Confessions of a researchaholic

November 12, 2021

Career corner cutting

Filed under: Real — liyiwei @ 10:46 am
Tags: ,

I have seen people cutting corners and playing little tricks for the sake of advancing their careers, but none of them, even without getting caught, have become very successful.
Maybe they shift their energy away from what they should really focus on, or they are not very confident about their character, ability, or effort.
And once they start on the wrong path, they tend to get caught up in a downward spiral without being able to get back on the right track.

At the end of the day, how we do things matters more than what we have done, and I would prefer achieving a little less than doing something that I know is not right.

November 11, 2021

Award nomination

Filed under: Real — liyiwei @ 5:13 pm
Tags: , ,

A few years back, someone asked me to nominate him/her for the SIGGRAPH significant new researcher award. At that time I found the conduct questionable, so I consulted with my PhD adviser, who told me that I should not incur any potential benefits or conflict-of-interests from the nomination. For example, an advisee receiving an award could potentially enhance the reputation of the adviser.

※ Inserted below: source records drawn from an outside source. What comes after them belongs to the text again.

# Deoxyribonucleases i (DNASE-I)

Organism: Drosophila melanogaster
Source: FlyBase gene groups

Members (2):
- Dcr-1 (Dicer-1)
- Dcr-2 (Dicer-2)

Identifier: FBgg0001460
Parent terms: subgroup of Dna endonucleases (EDNASE)
medulla intrinsic neuron Mi3
Drosophila melanogaster, Alliance of Genome Resources curated wild-type expression

Medulla intrinsic wide-field neuron with both fine and bleb-type arborizations in medulla layers M3, M6 and M8, but with only fine arborizations in medulla layer M9 (Morante and Desplan, 2008; Fischbach and Dittrich, 1989).

Identifier: FBbt:00003778
Synonyms: medullary intrinsic neuron Mi3; Mi3
Parent terms: is a medulla intrinsic columnar neuron; is a optic lobe wide-field columnar neuron

Genes expressed here (1):
- ey (eyeless): (adult stage, in situ reporter) PMID:18403201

A corollary is that the nomination should be anonymous, for which the nominee shouldn’t even be aware of being nominated (not to mention soliciting) as otherwise it is a form of doing favor.
In the end, I still did the nomination due to institutional pressure, but in retrospect I found the entire experience lame, and that person did not win the award anyway.

Today another individual asked me to nominate him/her for a research award, with whom I shared the above story.
I believe someone who deserves an award would not care about it.
I am not following baseball, but the most memorable event in MLB is when Ichiro Suzuki turned down a prestigious award, multiple times.

October 31, 2021

Qi and Ding interview

Filed under: Real — liyiwei @ 8:56 am
Tags:

Highly recommend. I particularly like the part about advices won’t prevent us from making mistakes but help us debug faster.

October 4, 2021

Don’t practice until you get it right. Practice until you can’t get it wrong.

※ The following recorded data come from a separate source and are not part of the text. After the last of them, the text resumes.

Gene set: PMC8755441-mmc3.xlsx-IRF7-Up-Symbol
Species: Homo sapiens
Database: Enrichr library Rummagene signatures
Study: PMC8755441
Set type: gene sets mined from supplementary tables of open-access papers
Resource: https://rummagene.com/

Labelled up (318):
B4GALNT1, ASB9, SLC22A8, HPN, PREX2, GRIP1, TMEM45A, CRACR2B, TFCP2L1, SPATA16, MSS51, ARMCX1, PCLO, RIPK4, SDK1, ADAMTS5, CHRM1, ZFYVE28, FBXO15, NNAT, ADAMTS14, CD5L, SLC27A2, CACNG4, ANKMY1,
CD53, IL18R1, ELOVL3, CHST15, WSCD2, AFAP1L2, PSG4, XKR5, PLEKHG1, SEMA4G, KCNN1, OLFM1, BSN, MYBPC3, LRG1, TMEM229A, ABCC2, PERP, THSD4, TIMP4, CXCR3, COL4A3, HCN3, FUT4, SLC17A4,
CEACAM6, HMCN1, TMEM82, ANPEP, VCAM1, NPY2R, LRRC25, IRF7, PPP4R4, SPTLC3, ITGB4, GIPC2, CDYL2, TLR4, ASPNAT, ATP13A5, RIMS3, DRC12, SOD2, EPS8L2, PGLYRP4, ANK1, MGAT3, PDZK1P1, STOM,
MYLIP, AGXT2, DOCK8, FABP3, BNC1, SULT2B1, SLC13A2, PSG6, ZC4H2, PRRX2, ZNF688, MX1, PSG1, GDF3, CDHR5, SORD, TCEA3, HNF4G, APOB, SLC4A5, PSG7, C1QTNF12, EXPH5, SEMA5B, NCF4,
DCN, NPL, ALOX15, EBF1, CLSTN3, CEACAM7, TLX3, PSG8, SERPINA6, EMID1, ROR1, PDCD1LG2, CFAP263, GPR132, ODAD2, LIN7A, ACOX2, AMN, PPARGC1A, STON1-GTF2A1L, PPP1R14D, STON1, CA12, PM20D1, EPHA1,
MAGEH1, ASS1, ARMCX4, CD274, EPPK1, ABLIM2, GRAMD1C, HCK, SLC6A19, PDZK1, PIGZ, STK26, HSD11B2, GNG11, PSG3, CEACAM5, GLDC, STAC, ELFN1, HENMT1, PAPPA, GEM, SHTN1, LGALS2, KCNF1,
GPR146, PIWIL4, PSG9, CARMIL3, ADAP2, PIK3AP1, ISM1, LUM, SUSD2, ADGRF1, GAL3ST1, SH2D7, CEACAM1, UNC13B, KATNAL2, SLC34A1, ENTPD1, HTATIP2, FAM162B, CNTFR, SLC6A1, WDR72, XIRP2, GLB1L3, CRYM,
B4GALNT4, IFIH1, GYPC, MX2, MFAP2, CNTD1, SLC4A4, CXXC1, KIAA1755, CSF2RB, PRR36, ASAH2, PEG10, ZNF512B, ASPA, ENPP3, SGCE, GPR156, TRANK1, CADM2, GAS2L2, SLC26A3, DEGS2, GRB7, CEBPA,
ILDR2, SOWAHA, OOEP, C1QTNF4, KCNH1, ARMCX3, GC, MYOD1, EXO5, SLC16A6, TERT, RELN, LRATD1, MAGIX, UBD, ADAMTSL3, TIAM1, PRG4, CCER2, PACSIN1, WNT16, DNAI1, GDF15, TRIQK, CD74,
CLDN18, ADGRL3, MAP3K15, SLC7A9, KL, ACSF2, FBP1, FMO1, VWA3A, RASSF6, MGLL, SLCO2A1, NR1H4, C4BPA, SLC2A14, VIPR2, SLC35D2, TMEM171, TINAG, NAALADL1, P4HTM, LSR, PAX6, WSCD1, ANGPTL2,
ENPEP, PARM1, SLC22A3, PROC, CHN2, IGFBP1, NME5, HTRA3, EPB41L4A, RALGPS1, TGFB1I1, SLC2A3, CAP2, RAMP2, PTP4A3, MAPK8IP2, ADAM12, DPEP1, COL16A1, VIL1, CTSW, CHST13, DECR1, HOXB6, NHSL2,
CCDC152, SLC12A7, PABPC5, IL15RA, FBXO41, FBLN2, PLAAT1, CPE, GRIN2D, BAIAP2L2, UBAP1L, CCDC24, ZNF185, SLC17A2, CLDN6, AGR3, EPM2A, CAVIN4, THBD, SLC29A4, LRRC63, PIGR, EGFL8, ZFP30, TMEM174,
IRF4, CHD5, CWH43, TBX3, HSD17B2, F2RL1, ANKRD34B, MST1R, GSTM3, OTOR, KCNJ16, SLC35G2, RGN, PKNOX2, CHRNA3, ITIH2, UMODL1, SLC38A3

Filed under: Real — liyiwei @ 9:12 am
Tags: ,

I would do this if I have an infinite amount of time. But my life is finite, so I have to weigh the opportunity costs.

September 25, 2021

Job title

Filed under: Real — liyiwei @ 10:22 am
Tags: ,

Among all the aspects of a job, title has probably the largest ratio of what people care about psychologically over the practical cost/value/importance.
It cost an employer little-to-nothing to dish out prestigious-sounding job titles.

August 18, 2021

How to schedule meetings

Filed under: Real — liyiwei @ 2:36 pm
Tags:

First, ask whether a meeting is really necessary. More often than not, the discussion can be better conducted asynchronously via other means.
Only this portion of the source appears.